BEGIN
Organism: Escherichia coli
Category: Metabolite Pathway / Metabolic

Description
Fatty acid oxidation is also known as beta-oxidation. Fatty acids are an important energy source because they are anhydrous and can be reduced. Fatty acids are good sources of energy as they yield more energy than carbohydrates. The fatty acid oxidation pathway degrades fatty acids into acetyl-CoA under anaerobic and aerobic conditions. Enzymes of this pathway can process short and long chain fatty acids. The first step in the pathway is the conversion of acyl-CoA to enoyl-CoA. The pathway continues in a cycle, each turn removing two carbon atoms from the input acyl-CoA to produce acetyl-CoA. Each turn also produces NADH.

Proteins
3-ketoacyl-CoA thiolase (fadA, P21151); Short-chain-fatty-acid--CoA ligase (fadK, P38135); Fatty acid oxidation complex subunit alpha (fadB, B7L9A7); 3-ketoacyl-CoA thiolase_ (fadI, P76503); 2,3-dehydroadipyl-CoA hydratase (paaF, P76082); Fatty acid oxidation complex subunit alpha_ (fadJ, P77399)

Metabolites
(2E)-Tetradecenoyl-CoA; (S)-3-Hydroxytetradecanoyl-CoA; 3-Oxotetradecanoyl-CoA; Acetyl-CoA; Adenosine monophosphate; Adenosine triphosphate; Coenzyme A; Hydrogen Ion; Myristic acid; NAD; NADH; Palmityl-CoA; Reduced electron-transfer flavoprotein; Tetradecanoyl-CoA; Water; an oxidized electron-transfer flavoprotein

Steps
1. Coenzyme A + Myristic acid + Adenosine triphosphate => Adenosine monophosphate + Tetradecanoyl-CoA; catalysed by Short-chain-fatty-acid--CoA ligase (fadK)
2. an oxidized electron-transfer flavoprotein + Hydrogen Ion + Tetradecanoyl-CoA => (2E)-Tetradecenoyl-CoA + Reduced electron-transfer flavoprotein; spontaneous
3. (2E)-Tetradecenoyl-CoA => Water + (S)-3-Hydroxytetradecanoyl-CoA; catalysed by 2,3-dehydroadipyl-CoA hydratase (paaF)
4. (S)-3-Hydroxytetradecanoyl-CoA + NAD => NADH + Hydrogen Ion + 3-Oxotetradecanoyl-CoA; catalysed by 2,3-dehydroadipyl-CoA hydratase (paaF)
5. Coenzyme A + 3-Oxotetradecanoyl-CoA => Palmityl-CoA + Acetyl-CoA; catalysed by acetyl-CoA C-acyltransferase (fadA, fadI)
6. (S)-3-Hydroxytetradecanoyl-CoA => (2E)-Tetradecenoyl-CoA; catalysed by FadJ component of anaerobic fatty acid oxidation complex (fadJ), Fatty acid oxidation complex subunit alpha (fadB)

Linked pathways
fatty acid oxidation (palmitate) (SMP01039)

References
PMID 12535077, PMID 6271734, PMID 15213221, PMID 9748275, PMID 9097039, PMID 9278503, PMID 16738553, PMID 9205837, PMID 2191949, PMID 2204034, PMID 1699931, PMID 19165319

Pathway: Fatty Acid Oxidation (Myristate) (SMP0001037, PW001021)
END
## Exercise objective
Quote exactly the opening line of the material above and every line after it, up to and including the line that contains "Description".

## Reply to the exercise
Organism: Escherichia coli
Category: Metabolite Pathway / Metabolic

Description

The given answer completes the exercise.